Draussen auf der Strasse ziehen zwei KoreanerInnen ihre Rollkoffer zu einem Apartmenthaus. Eine der beiden liest vom Mobiltelefon einen Code ab, den sie in eine Tastatur beim Eingang tippt. Doch irgendwas funktioniert nicht, die Tür will sich nicht öffnen. Sie telefoniert mit der Swiss-Star-Zentrale, deren Nummer bei der Tastatur steht. Etwas abseits steht derweil Özdal Saltik, Wirt eines türkischen Lokals in der Friesstrasse. Er zeigt auf die gegenüberliegende Strassenseite, wo zurzeit ein Neubau entsteht: «Das gibt nochmals Apartments», weiss er. Und ärgert sich. Früher stand da ein Mietshaus. Auf die Bemerkung, dass ein Zimmer wie im Swiss Star Tower für achtzig Franken doch eigentlich ziemlich billig sei, schüttelt er vehement den Kopf. «Hier gibt es viele Ausländer, die finden mit ihrem Lohn von vielleicht 3500 Franken keine Wohnung.» Müssten sie in einem solchen Apartment leben, ginge mehr als die Hälfte ihres Einkommens drauf. «Wieso lässt diese Stadt nicht mehr günstige Wohnungen bauen?», fragt er. Und schüttelt wieder den Kopf.
Unbehagen auch in anderen Städten : Basel gewinnt gegen Swiss Star
In vielen Städten der Schweiz gibt es einen starken Druck, Wohnliegenschaften in kurzfristig vermietbare Apartmenthäuser umzuwandeln. In Basel gehört die Vermietungsagentur Swiss Star wie in Zürich (vgl. Haupttext oben) zu den grössten Anbietern. Allerdings stösst die Firma dort auf Widerstand der Behörden. Denn seit 2014 ist im Stadtkanton ein Gesetz zur Wohnraumförderung in Kraft. Es besagt, dass «jede Zweckentfremdung von Wohnraum» einer Bewilligung der Behörden bedarf. Aufgrund dieses Gesetzes hatte 2015 das Basler Bau- und Gastgewerbeinspektorat von Swiss Star ein nachträgliches Gesuch zur Umnutzung einer Liegenschaft verlangt. Swiss Star weigerte sich, doch die Basler Gerichte gaben dem Inspektorat recht: Swiss Star betreibe Zweckentfremdung. Für die Amtsleiterin Luzia Wigger ein Erfolg: «Wohnraum ist knapp, der Entscheid stützt unser Bemühen, diesen zu schützen.» Wann genau von einer Umnutzung gesprochen werden könne, sei allerdings nicht klar definiert, sondern müsse von Fall zu Fall geprüft werden. Wohnungsthemen werden derzeit in Basel heiss diskutiert: Am 10. Juni stehen gleich vier Initiativen zur Abstimmung, die zum Ziel haben, den MieterInnenschutz auszubauen und das Recht auf Wohnraum zu garantieren.

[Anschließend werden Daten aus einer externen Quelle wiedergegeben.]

Peptidoglycan biosynthesis in Mycolicibacterium cosmeticum

Class: Cell wall biogenesis. Proteins placed by automatic annotation (unreviewed entries).

Member: D-alanine--D-alanine ligase (EC 6.3.2.4). Genes: ddl (BN977_05454, W9AXU5)
  2 D-alanine + ATP = D-alanyl-D-alanine + ADP + phosphate + H(+) [RHEA:11224]
Member: UDP-N-acetylmuramate dehydrogenase (EC 1.3.1.98). Genes: murB (BN977_04304, W9B3W5)
  UDP-N-acetyl-alpha-D-muramate + NADP(+) = UDP-N-acetyl-3-O-(1-carboxyvinyl)-alpha-D-glucosamine + NADPH + H(+) [RHEA:12248]
Member: UDP-N-acetylmuramoyl-L-alanine--D-glutamate ligase (EC 6.3.2.9). Genes: murD (BN977_06158, W9B8P4)
  UDP-N-acetyl-alpha-D-muramoyl-L-alanine + D-glutamate + ATP = UDP-N-acetyl-alpha-D-muramoyl-L-alanyl-D-glutamate + ADP + phosphate + H(+) [RHEA:16429]
Member: UDP-N-acetylglucosamine 1-carboxyvinyltransferase (EC 2.5.1.7). Genes: murA (BN977_00243, W9BG73)
  phosphoenolpyruvate + UDP-N-acetyl-alpha-D-glucosamine = UDP-N-acetyl-3-O-(1-carboxyvinyl)-alpha-D-glucosamine + phosphate [RHEA:18681]
Member: UDP-N-acetylmuramate--L-alanine ligase (EC 6.3.2.8). Genes: murC (BN977_01223, W9BI81)
  UDP-N-acetyl-alpha-D-muramate + L-alanine + ATP = UDP-N-acetyl-alpha-D-muramoyl-L-alanine + ADP + phosphate + H(+) [RHEA:23372]
Member: UDP-N-acetylmuramoyl-L-alanyl-D-glutamate--2,6-diaminopimelate ligase (EC 6.3.2.13). Genes: murE (BN977_01228, W9BI84)
  UDP-N-acetyl-alpha-D-muramoyl-L-alanyl-D-glutamate + meso-2,6-diaminopimelate + ATP = UDP-N-acetyl-alpha-D-muramoyl-L-alanyl-gamma-D-glutamyl-meso-2,6-diaminopimelate + ADP + phosphate + H(+) [RHEA:23676]
Member: peptidoglycan glycosyltransferase (EC 2.4.99.28). Genes: BN977_01225 (W9AU51)
  [GlcNAc-(1->4)-Mur2Ac(oyl-L-Ala-gamma-D-Glu-L-Lys-D-Ala-D-Ala)](n)-di-trans,octa-cis-undecaprenyl diphosphate + beta-D-GlcNAc-(1->4)-Mur2Ac(oyl-L-Ala-gamma-D-Glu-L-Lys-D-Ala-D-Ala)-di-trans,octa-cis-undecaprenyl diphosphate = [GlcNAc-(1->4)-Mur2Ac(oyl-L-Ala-gamma-D-Glu-L-Lys-D-Ala-D-Ala)](n+1)-di-trans,octa-cis-undecaprenyl diphosphate + di-trans,octa-cis-undecaprenyl diphosphate + H(+) [RHEA:23708]
Member: UDP-N-acetylmuramoyl-tripeptide--D-alanyl-D-alanine ligase (EC 6.3.2.10). Genes: murF (BN977_01227, W9AL41)
  D-alanyl-D-alanine + UDP-N-acetyl-alpha-D-muramoyl-L-alanyl-gamma-D-glutamyl-meso-2,6-diaminopimelate + ATP = UDP-N-acetyl-alpha-D-muramoyl-L-alanyl-gamma-D-glutamyl-meso-2,6-diaminopimeloyl-D-alanyl-D-alanine + ADP + phosphate + H(+) [RHEA:28374]
Member: phospho-N-acetylmuramoyl-pentapeptide-transferase (EC 2.7.8.13). Genes: mraY_1 (BN977_01226, W9ALS4), mraY_2 (BN977_03797, W9B1D1)
  UDP-N-acetyl-alpha-D-muramoyl-L-alanyl-gamma-D-glutamyl-meso-2,6-diaminopimeloyl-D-alanyl-D-alanine + di-trans,octa-cis-undecaprenyl phosphate = di-trans,octa-cis-undecaprenyl diphospho-N-acetyl-alpha-D-muramoyl-L-alanyl-D-glutamyl-meso-2,6-diaminopimeloyl-D-alanyl-D-alanine + UMP [RHEA:28386]
Member: undecaprenyldiphospho-muramoylpentapeptide beta-N-acetylglucosaminyltransferase (EC 2.4.1.227). Genes: murG (BN977_01224, W9AV16)
  di-trans,octa-cis-undecaprenyl diphospho-N-acetyl-alpha-D-muramoyl-L-alanyl-D-glutamyl-meso-2,6-diaminopimeloyl-D-alanyl-D-alanine + UDP-N-acetyl-alpha-D-glucosamine = di-trans,octa-cis-undecaprenyl diphospho-[N-acetyl-alpha-D-glucosaminyl-(1->4)]-N-acetyl-alpha-D-muramoyl-L-alanyl-D-glutamyl-meso-2,6-diaminopimeloyl-D-alanyl-D-alanine + UDP + H(+) [RHEA:31227]
Member: lipid II isoglutaminyl synthase (glutamine-hydrolyzing) (EC 6.3.5.13); glutaminase (EC 3.5.1.2). Genes: gatD (BN977_02522, W9AXR9)
  beta-D-GlcNAc-(1->4)-Mur2Ac(oyl-L-Ala-gamma-D-Glu-L-Lys-D-Ala-D-Ala)-di-trans,octa-cis-undecaprenyl diphosphate + L-glutamine + ATP + H2O = beta-D-GlcNAc-(1->4)-Mur2Ac(oyl-L-Ala-D-isoglutaminyl-L-Lys-D-Ala-D-Ala)-di-trans,octa-cis-undecaprenyl diphosphate + L-glutamate + ADP + phosphate + H(+) [RHEA:57928]
  L-glutamine + H2O = L-glutamate + NH4(+) [RHEA:15889]
Member: lipid II isoglutaminyl synthase (glutamine-hydrolyzing) (EC 6.3.5.13). Genes: murT (BN977_02521, W9AYQ5)
  beta-D-GlcNAc-(1->4)-Mur2Ac(oyl-L-Ala-gamma-D-Glu-L-Lys-D-Ala-D-Ala)-di-trans,octa-cis-undecaprenyl diphosphate + L-glutamine + ATP + H2O = beta-D-GlcNAc-(1->4)-Mur2Ac(oyl-L-Ala-D-isoglutaminyl-L-Lys-D-Ala-D-Ala)-di-trans,octa-cis-undecaprenyl diphosphate + L-glutamate + ADP + phosphate + H(+) [RHEA:57928]
  beta-D-GlcNAc-(1->4)-Mur2Ac(oyl-L-Ala-gamma-D-Glu-L-Lys-D-Ala-D-Ala)-di-trans,octa-cis-undecaprenyl diphosphate + ATP = beta-D-GlcNAc-(1->4)-Mur2Ac(oyl-L-Ala-gamma-D-O-P-Glu-L-Lys-D-Ala-D-Ala)-di-trans,octa-cis-undecaprenyl diphosphate + ADP [RHEA:59488]
  beta-D-GlcNAc-(1->4)-Mur2Ac(oyl-L-Ala-gamma-D-O-P-Glu-L-Lys-D-Ala-D-Ala)-di-trans,octa-cis-undecaprenyl diphosphate + NH4(+) = beta-D-GlcNAc-(1->4)-Mur2Ac(oyl-L-Ala-D-isoglutaminyl-L-Lys-D-Ala-D-Ala)-di-trans,octa-cis-undecaprenyl diphosphate + phosphate + H(+) [RHEA:57932]
Member: UDP-N-acetyl-alpha-D-muramoyl-L-alanyl-L-glutamate epimerase (EC 5.1.1.23). Genes: murL (BN977_06157, W9B9I1)
  UDP-N-acetyl-alpha-D-muramoyl-L-alanyl-L-glutamate + ATP + H2O = UDP-N-acetyl-alpha-D-muramoyl-L-alanyl-D-glutamate + AMP + diphosphate + H(+) [RHEA:58812]
Other members. Genes: BN977_00044 (W9AQV1), BN977_02937 (W9ARM0), BN977_03187 (W9AS74), BN977_03292 (W9ASH9), BN977_00841 (W9AU03), BN977_03811 (W9B2F2), BN977_04305 (W9B2Y2), BN977_02914 (W9BKL2), BN977_02919 (W9BKL3)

Gegen die Umnutzung von Wohnraum in Apartmentliegenschaften will nun auch die Stadtberner Regierung vorgehen. Mitte Mai informierte der Gemeinderat die Öffentlichkeit, dass er eine Änderung der Bauordnung anstrebe. In der Altstadt soll es künftig nicht mehr erlaubt sein, Erst- in Zweitwohnungen umzuwandeln. Damit hat die Stadtregierung auf einen Vorstoss aus dem Gemeindeparlament reagiert.
Das Berner Vorgehen hat wiederum ParlamentarierInnen aus Luzern inspiriert: In einem entsprechenden Postulat fordert die SP nun ein ähnliches Vorgehen für ihre Stadt.